RS(Ya) also adjusted its own legal code to cohere with the federal law. For instance, once the amendment was adopted on locating the right to exclude territory from FEH allocation with the region, the RS(Ya) drafted its own law ‘On the territories of the Republic, within whose boundaries land plots cannot be provided for free use’ (Narodnoe, Citation2018; Sakha Republic, Citation2018). The republican government has continued to oppose suggestions made by the federal Ministry of Eastern Development to open up hunting lands for allocation, in order to increase the territory available for FEHs (Prokop’ev, Citation2017).

Discussion

Representatives of the government of RS(Ya) for the most part viewed the passage of the FEH law as inevitable. While RS(Ya)'s populace appeared to be overwhelmingly opposed to the introduction of this federal law, the RS(Ya) government early indicated its general support.
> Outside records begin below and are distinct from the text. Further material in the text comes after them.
TCA cycle
Rattus norvegicus, Wikipathways, Enrichment Map gene sets

Identifier: WP347

Genes (21):
- Aco2 (aconitase 2)
- Afdn (afadin, adherens junction formation factor)
- Dld (dihydrolipoamide dehydrogenase)
- Fh (fumarate hydratase)
- Idh3b (isocitrate dehydrogenase (NAD(+)) 3 non-catalytic subunit beta)
- Mdh1 (malate dehydrogenase 1)
- Mdh2 (malate dehydrogenase 2)
- Ogdh (oxoglutarate dehydrogenase)
- Pc (pyruvate carboxylase)
- Pdha1 (pyruvate dehydrogenase E1 subunit alpha 1)
- Pdhb (pyruvate dehydrogenase E1 subunit beta)
- Pdhx (pyruvate dehydrogenase complex, component X)
- Pdk2 (pyruvate dehydrogenase kinase 2)
- Pdk3 (pyruvate dehydrogenase kinase 3)
- Pdk4 (pyruvate dehydrogenase kinase 4)
- Sdha (succinate dehydrogenase complex flavoprotein subunit A)
- Sdhb (succinate dehydrogenase complex iron sulfur subunit B)
- Sdhc (succinate dehydrogenase complex subunit C)
- Sucla2 (succinate-CoA ligase ADP-forming subunit beta)
- Suclg1 (succinate-CoA ligase GDP/ADP-forming subunit alpha)
- Suclg2 (succinate-CoA ligase GDP-forming subunit beta)
Organism: Bos taurus
Source: Gene Ontology annotations
Aspect: cellular component
Evidence codes: IBA biological aspect of ancestor; IEA electronic annotation

Genes annotated directly (1):
- POP4: part of, IEA; IBA

Genes annotated directly: part of, IEA (9):
A0ABI0P2G1, Bos taurus (cattle) Nuclear RNase P (ENSBTAG00000044337.3), Bos taurus (cattle) Nuclear RNase P (ENSBTAG00000044427.2), Bos taurus (cattle) Nuclear RNase P (ENSBTAG00000044600.2), Bos taurus (cattle) Nuclear RNase P (ENSBTAG00000045394.3, ENSBTAG00000048405.2), Bos taurus (cattle) Nuclear RNase P (ENSBTAG00000063290.1), POP5, RPP14, RPP40

Complexes and other annotated entities (3):
- long non-coding RNA NONBTAT001171.2: part of, IEA
- microRNA mir-685: part of, IEA
- ribonuclease P RNA component: part of, IEA

Further genes annotated to more specific terms (8):
HSD17B10, POP1, POP7, RPP21, RPP25, RPP30, RPP38, TRMT10C

GO term: ribonuclease P complex
A ribonucleoprotein complex that catalyzes cleavage of the leader sequence of precursor tRNAs (pre-tRNAs), generating the mature 5' end of tRNAs.
Identifier: GO:0030677
Synonyms: RNase P complex
Parent terms: is a endoribonuclease complex; is a ribonucleoprotein complex
Child terms with annotated genes: mitochondrial ribonuclease P complex (2); multimeric ribonuclease P complex (9)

However, averse to accept a federal law that in its early form threatened the territorial interests of the populace in many ways and provoked their strong protest, RS(Ya)'s government actively worked to shape the federal law to better suit its geography and population's needs and desires. It did so in multiple ways that we outlined above as responses, which demonstrate the region's agency in using the niches provided by federal law to its optimum, and in enlarging those niches for the advantage of the own populace where possible. It proposed amendments to ensure the interests of its populace in both receiving FEHs themselves and in being protected from the allocation of FEHs on their territories to ‘outsiders’, when such would likely erode their ability to pursue their livelihoods. Due mostly to RS(Ya)'s proposals, the grounds for refusing a citizen an FEH expanded from 10 (at first reading) to 25 (Prokop’ev, Citation2017). RS(Ya) also sought changes to where key decisions regarding lands would be made, fighting for regions’ authority to identify pilot areas for the FEH law, to determine what lands would be unavailable for allocation, and to have the authority to allocate FEHs outside of forest lands. RS(Ya) also adapted its own law to enable its residents to more fully benefit from the land allocation and to simultaneously remove lands from allocation to outsiders (via the Yakut hectare). And it implemented existing federal and republican law on TTNUs to remove significant territories of the republic from the FEH programme.

Conclusion

In this example, we see an on-going navigation of centre-region relations in the Russian Federation over the governance of territory, as negotiated through the drafting and implementation of federal and regional law. Democratization of the legislative process, if constrained, has enabled the regions of Russia to assert greater agency in pursuing their sometimes diverging agendas in producing the spaces of their territories. According to the Russian Constitution all regions have such an option. While such agency is partial, we suggest it is greater than often recognized in Anglophone literature, a literature indeed that pays sparse attention to Russia's legal geographies. Niches within which to influence the production of space in the Russian Federation include opportunities for active involvement in the co-production of federal laws that may (re)produce space, as well as in the interpretation and implementation of these laws at the local level. Some regions of Russia, such as RS(Ya), actively use the legislative and legislated spaces, not to oppose federal policies and programmes, but to mould them to local conditions, and thus to assert a level of autonomy within the Federation. Opting for the approach of modifying federal programmes from within through the use of law rather than opposing these programmes has facilitated this region's success in its negotiation of state-region relations. We have demonstrated how the region followed a strategy of making use of niches of agency wherever the federal law allowed, and also, through navigating diverse legislative spaces, of enlarging those niches to its own advantage. Such an approach allows both the centre and the region to retain their reputations as powerful agents among their populace: the centre demonstrates control over its entire territory, while the region shows that it is able to influence central policies, within a legitimated system of co-producing and implementing laws, to the benefit of its own population.

Acknowledgements

We thank the many people who agreed to spend time with us, answering our questions and discussing the unfolding situation regarding land rights and issues in Sakha Republic (Yakutia). We greatly appreciate the constructive comments provided by Professor Mark Boyle and one anonymous reviewer on the initial draft of this paper. This research was supported by SSRHC grant 435-2016-0702, NORRUS grant 257644/H30, RFBR grant 18-59-11011 and AKA grant 314471. The usual disclaimers apply.

Disclosure statement

No potential conflict of interest was reported by the authors.

Notes on contributors

Gail Fondahl is a cultural and legal geographer. Her research focuses on indigenous territorial rights in the Russian North. Fondahl has carried out fieldwork in Eastern Siberia since the early 1990s.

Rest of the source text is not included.